"You're a crazy old coot, Doc. You know that."
"Don't you think it, boy! And there is no need to fear my—my death, in the interim. Depending upon the time-phase in which you find yourself, anywhere from ten to a hundred years in your continuum will mean perhaps a minute to an hour in mine. But—as to what you'd be—well...."
"Go ahead! Tell me," Cutlass laughed. "As long as I'll be alive!"
"It is actually impossible for me to answer you. I don't think I can change the blood in a man's veins. And the blood of pirates has coursed in yours through generations!"
Cutlass laughed loudly, and it was a defiant, careless laugh that told the Universe and its entire white picket-fence society to go to blazing Hell.

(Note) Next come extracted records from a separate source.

# NOX1 knockdown 96h HEPG2

Organism: Homo sapiens
Source: Enrichr library L1000 Kinase and GPCR Perturbations
Set type: genes differentially expressed after knockdown, knockout, mutation or overexpression of the named gene
Resource: https://clue.io/

Up-regulated or higher (300):
CNOT4, TIMM8A, MCOLN1, KNL1, SMIM8, GRM7, KCNV2, BTBD8, GLRA3, CCT8L2, IRF1, NPC1, EOLA2, DNAJC28, CPN2, DLGAP2, ADGRL1, SYCE1L, NPPC, PRKCE, DMD, DDR1-DT, EMSY, MAPK8, CCRL2,
MLLT10, ANKS1B, MAPK13, CMKLR2, ACTL7B, LOC647070, POU2F2, SOX18, CDH9, ZNF551, ZNF264, USH2A, CCDC40, MERTK, TLE2, GNAI1, MAGEB3, H4C1, PPARD, DNAJB14, LINC00588, PPARA, SIRT5, MED16, RPL37,
OR7C1, ULK4, KLK5, SCARB1, MYO7B, MLNR, CYSLTR1, SEPTIN6, C3orf36, ANKRD36BP2, SUV39H2, SLC4A5, RRH, PREX2, HOXD9, STXBP1, CEBPG, ZMYM5, GPATCH2L, NUDT7, DLGAP1, POLR1HASP, USP53, RPL35A, GRM5,
FAM124B, CADPS, CFAP68, PPCDC, PCDHA10, FOCAD, LZTS1, ADAM28, VPS39, POM121L9P, LRP5L, FABP2, DAP, SYCP1, LMTK2, GPATCH4, TLX2, SPIN2A, GOT1, CEP152, S1PR1, OGFOD2, ZFP69B, PCDH11X, PCGF2,
CXCL2, IZUMO4, ZNF235, PRMT1, H4C7, GUCY2D, TTC9, MORC1, LOC57399, OR1E1, PLIN2, APOC4, UBAP2, MAGIX, TEX41, FDXR, PHF11, ZNF442, FUT7, EHMT2, TLE1, ACSM5, FBXO4, KIF17, TNNI3K,
ACSL6, IQCB1, BTN2A3P, RFX2, ADRB1, KCNA4, RPS2P45, ADGB, NDP, SYT12, IRF5, CRAT, ST8SIA5, TRMT9B, DOC2A, RAD52, CCDC30, RTEL1, SLC6A2, C1orf115, GFOD2, HEXIM1, RGS7, TADA2A, RTF1,
TP53I11, THBS4, MTM1, GALR2, UCP1, TREH, ZNF205-AS1, DOP1B, MRPL41, AQP4, HRH4, RFPL1S, TEP1, SNX13, CNGB1, KCNV1, EIF5B, CYP27A1, LFNG, SHH, RBMY2FP, H3C11, MAPK11, LILRB5, MATK,
MGAT4C, KCNJ5, LOC284244, UCP3, GRIN1, ADAM3A, CHGB, WDR6, RPL27A, SPP2, ARHGEF2, FN3K, OVOL2, CACNA1G, ACSM1, MAGEB4, EPB41L4A-DT, MAPK4, PLSCR2, NPY2R, TIAM2, RIMS2, CYP4A11, LRP2BP, RNF32,
ZBTB10, ARHGAP26, LAMC3, RPL19, ZNF695, IGHG1, MAU2, SIX2, RPL38, FCMR, KLF15, SLC1A3, TRMT11, MYCNOS, PPY2P, SMG1, MYH1, URB1, LOC100507619, IL3, TASL, PBRM1, KCNK15, MARCHF5, SHFL,
CARF, IQCK, GRTP1, SPINT3, SIGLEC6, OGA, CNKSR2, EDA, CRHR1, STK11, ZSCAN5A, RPL13, BRS3, LRIT1, CELA2B, IFT54, ATP1B2, OR6A2, CHD2, TAF7L, KLRC4, EMCN, ZFAND6, SPSB3, RAB30,
ZNF493, CYP11B2, NR2C1, SYNE1, MC2R, TFR2, ACBD4, CARTPT, BAZ1B, VENTXP1, RREB1, SLC6A5, N4BP3, PHF20L1, RAMP1, HRH2, DND1, MBL1P, FAM182B, RIMBP2, SCN9A, SATB2, ACRV1, CYRIA, ADAMTS8,
VIP, ATP5PB, AKIRIN2-AS1, TBCC, LOC646934, LRRC19, FTO, WFDC8, VPS53, PRPS1L1, ZNF571, SERPINB4, TRIP11, ZBTB33, VAV1, RFX3, ADRA1A, CTSG, OR1A2, TTF1, CNTNAP1, CYP2A7P1, MCAT, H4C6, JADE2

Down-regulated or lower (300):
STARD7, USP9Y, C2CD5, LOC79999, CDK5, RBFA, UBE4B, RRM1, GABRA6, NOL8, DHX30, NPY5R, MTHFR, ARMC7, NME1, MIR9-1HG, MPRIP, BORCS8, KBTBD4, SGMS1, PCDH7, GCFC2, SND1, ANXA13, FGF3,
RPL32, MMP11, PCBP3, LINC01565, APOL2, NCAPH2, SYDE1, PIGN, PPIA, RPS4X, HROB, HLA-F-AS1, CCDC51, PACS2, FN1, SSX5, LIMA1, STMN1, LRRC41, SMG5, OSBPL10, IL22, ZKSCAN3, DNAJB12, ZNF384,
CLIC3, C13ORF41, GDE1, NENF, TCL1B, SLC6A15, FBXO41, IL1RAP, LOC100129648, LOC730101, IQSEC2, APH1A, ADISSP, SAP30L, PRDM16, RABEP1, CPNE6, EPB41L1, MLL4, ISG20L2, PDZD7, DUS2, RRP1B, TMEM39A, LRRN2,
AMELY, DNM1, ARHGAP1, KRT3, CREB3, PTPRM, CRYBB2, HRAS, OXCT2, CTNNBIP1, NPHS1, SEMA3B, OR7C2, KRT23, MAP6D1, RUVBL1, INO80B, TRAK2, ADCY8, EEF1A1, CA5B, FBL, SPDL1, PLD1, IVL,
INCENP, MAPKAPK3, WNT16, ASMTL-AS1, NRF1, MSH6, IRAK4, DDB2, PYGO1, COG2, CAAP1, OR1F1, BMI1, MFAP2, PRDM14, ALDH7A1, CEACAM3, RPL23A, CDK4, EXTL3, CERS2, LOC441601, HDAC3, RPLP0, FBXO9,
PAX5, FKBP9, RPS10, ZNF35, TMPO, KIAA1549L, TSC1, SLC22A2, PDIA4, MMACHC, SUPT20H, PIWIL2, ELP4, ZNRF4, JAG1, LRP1, TBC1D29P, SFI1, PARP1, PIGC, RPN1, P4HA1, EMILIN2, EEF1AKMT2, POU3F2,
KCNC4, CST8, UBE2G2, EVI5, ABHD6, RPS23, PSME3, PSMD1, RPLP1, PHC2, LIN7B, LSM14A, KEL, SLC8B1, MAP1LC3C, LPCAT3, PRPSAP2, APIP, NSD3, KAT6A, PRMT2, NRDC, MAGEA8, RECQL5, APPL2,
ZNF510, GRM1, OMD, NOCT, HOXB3, CARD10, PLA2G3, MSRB1, DENND1A, SSRP1, IFT122, B4GALT4, OS9, SLC6A4, SLC35D2, SDHB, NEU2, RPS19, NCR2, RPL41, SZRD1, RPS18, GRM4, CASP7, TUBA8,
NUCLEOLIN, GMEB1, ABCA3, RPIA, VGLL4, PRDM4, NMRK2, BTF3, INSRR, UBL3, SVIL, GRIK5, RPL7, POMC, VCP, CNGB3, PTPN1, STXBP2, HERC4, PIDD1, COPZ1, ANXA2P3, FASLG, CCNL1, REEP5,
TRMT2A, PRAMEF10, GPRIN2, ZFP64, EED, KSR1, KLHL12, EIF2AK1, MAP3K6, TMSB10, OTUD7B, SENP2, CHRNE, FRMD8, DRAP1, ABCF2, PPIL2, RPL7A, KCNJ6, SNRNP40, RPS29, ENTPD2, LINC00312, ST8SIA2, ASAP3,
RPL30, FH, BORCS6, ZMYND11, SACM1L, DISC1, SYT13, CSDC2, ZNF562, CCNP, ZNF639, FUT5, TUBA1A, GLS2, PSMD12, ZNF536, GNB1L, PSMB2, SLC22A1, SMARCC1, DHX16, PZP, IL2, TBC1D10B, LDAH,
DNAJC8, TM7SF3, BLVRA, UBOX5, LGALS3BP, ALOX12P2, NKIRAS2, HCFC1, MAF, RPS6, NUP107, ERP44, BECN1, MVP, HTR6, MUTYH, TUSC2, MPP3, CLDN11, TNFSF8, RPS6KC1, GDF15, OR5I1, TXNRD2, SPR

"OK, Doc! You win! You hide me good!"
Cutlass belted the small signalling device around his body and stepped inside the cylinder. The dull black sheen of his tunic lent a peculiar matter-of-factness to the underacted drama, yet Cutlass knew it was as Doc said—hide out, or die.
"Good hunting, Robbin Cutlass!"
A half-light-year beyond Pluto, floating at the edge of Deep Space in a creaking freighter hull that was disguised with the shades of night itself, a withered Martian scientist touched a series of relays with his short, reddish fingers. There was a gentle humming, the faint odor of ozone, and that was all. Robbin Cutlass, last of the Space buccaneers, had vanished completely.